= Ten Nights in a Bar-Room (play) =

Ten Nights in a Bar-Room, sometimes given as Ten Nights in a Barroom, is a temperance play in three acts by William W. Pratt. It was adapted from Timothy Shay Arthur's 1854 novel Ten Nights in a Bar-Room and What I Saw There. It was first performed in 1858 in a touring production by Bidwell and Marston's Company. Newspapers report that the BMC company performed the play at Hampden Hall in Springfield, Massachusetts in July 1858 with Yankee Locke leading the cast as Sample Twichell and Pratt taking on the role of Mr. Romaine. The tour included a stop on Broadway at Purdy's National Theatre; opening there on August 23, 1858 and running for just 7 performances. The cast was led by Yankee Locke as Sample Swichel and Mrs. J. J. Prior as Mrs. Morgan. It played at the National Theatre in Boston after the close of the New York run.

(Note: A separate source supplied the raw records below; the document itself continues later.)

superpathway of (Kdo)2-lipid A biosynthesis
- D-Arabinose5-phosphate ⇌ D-Ribulose5-phosphate in the cytosol_0. D arabinose 5 phosphate aldose ketose isomerase (EC 5.3.1.13), encoded by Shewanella_sp._A9_bc55__testmultiplegenomes.RAST.CDS.3953.

spermine and spermidine degradation I
- Acetyl-CoA + Spermidine → CoA + H+ + N1-Acetylspermidine in the cytosol_0. Spermidine acetyltransferase (EC 2.3.1.57), encoded by Shewanella_sp._A9_bc55__testmultiplegenomes.RAST.CDS.3117.

Inositol phosphate metabolism
- H2O + Inositol 1-phosphate → Phosphate + L-Inositol in the cytosol_0. 1D myo Inositol 1 phosphate phosphohydrolase (EC 3.1.3.25), encoded by Shewanella_sp._A9_bc55__testmultiplegenomes.RAST.CDS.4732.
- H2O + Inositol 4-phosphate → Phosphate + L-Inositol in the cytosol_0. 1D myo Inositol 4 phosphate phosphohydrolase (EC 3.1.3.25), encoded by Shewanella_sp._A9_bc55__testmultiplegenomes.RAST.CDS.4732.

sporopollenin precursors biosynthesis
- H2O + Lauroyl-CoA → CoA + H+ + ddca in the cytosol_0. lauroyl CoA hydrolase (EC 3.1.2.2), encoded by Shewanella_sp._A9_bc55__testmultiplegenomes.RAST.CDS.1372.

Cyanoamino acid metabolism
- L-Glutamate + L-3-Cyanoalanine ⇌ H2O + gamma-Glutamyl-beta-cyanoalanine in the cytosol_0. (5-Glutamyl)-peptide:amino-acid 5-glutamyltransferase (EC 2.3.2.2), encoded by Shewanella_sp._A9_bc55__testmultiplegenomes.RAST.CDS.355.

L-lysine biosynthesis I
- Pyruvate + L-Aspartate4-semialdehyde → 2 H2O + H+ + Dihydrodipicolinate in the cytosol_0. L Aspartate 4 semialdehyde hydro lyase adding pyruvate and cyclizing (EC 4.2.1.52), encoded by Shewanella_sp._A9_bc55__testmultiplegenomes.RAST.CDS.500.

superpathway of phospholipid biosynthesis I (bacteria)
- Glycerol-3-phosphate + strcoa → CoA + 1-octadecanoyl-sn-glycerol 3-phosphate in the cytosol_0. acyl CoA sn glycerol 3 phosphate 1 O acyltransferase (EC 2.3.1.15), encoded by Shewanella_sp._A9_bc55__testmultiplegenomes.RAST.CDS.3335.

2-deoxy-D-glucose 6-phosphate degradation
- H2O + 2-Deoxy-D-glucose 6-phosphate → Phosphate + H+ + 2-Deoxy-D-glucose in the cytosol_0. 2-Deoxy-D-glucose 6-phosphate phosphohydrolase (EC 3.1.3.68), encoded by Shewanella_sp._A9_bc55__testmultiplegenomes.RAST.CDS.3420.

Benzoate degradation
- H2O + 3-oxoadipate-enol-lactone → H+ + 3-Oxoadipate in the cytosol_0. 4-Carboxymethylbut-3-en-4-olide enol-lactonohydrolase (EC 3.1.1.24), encoded by Shewanella_sp._A9_bc55__testmultiplegenomes.RAST.CDS.509.
- 5 H+ + Succinyl-CoA + 3-Oxoadipate ⇌ Succinate + 3-Oxoadipyl-CoA in the cytosol_0. Succinyl-CoA:3-oxoadipate CoA-transferase (EC 2.8.3.6), encoded by Shewanella_sp._A9_bc55__testmultiplegenomes.RAST.CDS.1399 or Shewanella_sp._A9_bc55__testmultiplegenomes.RAST.CDS.1398.

rubber biosynthesis
- Isopentenyldiphosphate + Farnesyldiphosphate → PPi + H+ + trans,trans,cis-Geranylgeranyl diphosphate in the cytosol_0. Farnesyl diphosphate Isopentenyl diphosphate farnesyl cistransferase (EC 2.5.1.-), encoded by Shewanella_sp._A9_bc55__testmultiplegenomes.RAST.CDS.1495.

Lipid A-core biosynthesis (E. coli K-12)
- ADP-L-glycero-D-manno-heptose + heptosyl-kdo2-lipidA ⇌ ADP + heptosyl-heptosyl-kdo2-lipidA in the cytosol_0. heptosyltransferase II (LPS core synthesis) (EC 2.-.-.-), encoded by Shewanella_sp._A9_bc55__testmultiplegenomes.RAST.CDS.3143.

glycerol degradation V
- Phosphoenolpyruvate + Glycerone ⇌ Pyruvate + Glycerone-phosphate in the cytosol_0. Phosphoenolpyruvate:glycerone phosphotransferase (EC 2.7.1.121), encoded by Shewanella_sp._A9_bc55__testmultiplegenomes.RAST.CDS.515.

formaldehyde oxidation II (glutathione-dependent)
- NADP + S-(Hydroxymethyl)glutathione ⇌ NADPH + H+ + S-Formylglutathione in the cytosol_0. S-(hydroxymethyl)glutathione:NADP+ oxidoreductase (EC 1.1.1.284), encoded by Shewanella_sp._A9_bc55__testmultiplegenomes.RAST.CDS.2804.

heterolactic fermentation
- NAD + 6-Phospho-D-gluconate → NADH + CO2 + D-Ribulose5-phosphate in the cytosol_0. rxn11040 (EC 1.1.1.343, 1.1.1.44), encoded by Shewanella_sp._A9_bc55__testmultiplegenomes.RAST.CDS.1386.

Geraniol degradation
- 3-Hydroxy-3-(4-methylpent-3-en-1-yl)glutaryl-CoA ⇌ Acetate + 7-Methyl-3-oxo-6-octenoyl-CoA in the cytosol_0. 3 hydroxy 3 4 methylpent 3 en 1 ylglutaryl CoA acetate lyase 7 methyl 3 oxooct 6 enoyl CoA forming (EC 4.1.3.26, 4.1.3.4), encoded by Shewanella_sp._A9_bc55__testmultiplegenomes.RAST.CDS.1397.

adenosylcobalamin biosynthesis II (aerobic)
- S-Adenosyl-L-methionine + UroporphyrinogenIII ⇌ S-Adenosyl-homocysteine + H+ + Precorrin 1 in the cytosol_0. S-adenosyl-L-methionine:uroporphyrinogen-III C-methyltransferase (EC 2.1.1.107), encoded by Shewanella_sp._A9_bc55__testmultiplegenomes.RAST.CDS.3916.
- S-Adenosyl-L-methionine + Precorrin 1 ⇌ S-Adenosyl-homocysteine + Precorrin 2 in the cytosol_0. S-adenosyl-L-methionine:precorrin-1 C-methyltransferase (EC 2.1.1.107), encoded by Shewanella_sp._A9_bc55__testmultiplegenomes.RAST.CDS.3916.

D-Alanine metabolism
- D-Alanine → L-Alanine in the cytosol_0. alanine racemase (EC 5.1.1.1), encoded by Shewanella_sp._A9_bc55__testmultiplegenomes.RAST.CDS.3984 or Shewanella_sp._A9_bc55__testmultiplegenomes.RAST.CDS.594.
- ATP + 2 D-Alanine → ADP + Phosphate + H+ + Ala-Ala in the cytosol_0. D-AlanineD-Alanine ligase (ADP-forming) (EC 6.3.2.4), encoded by Shewanella_sp._A9_bc55__testmultiplegenomes.RAST.CDS.468.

While the play only lasted a week in New York, it had a tremendously successful life as a road show with multiple different companies touring in the play simultaneously for decades. The play had a significant impact in engendering support for the temperance movement in America and was credited with inspiring the creation and passage of temperance laws in multiple states in the United States. The play was revived on Broadway in 1932. The play has been adapted into multiple films; including at least five different short films made between 1897 and 1911. Multiple feature length films have also been made.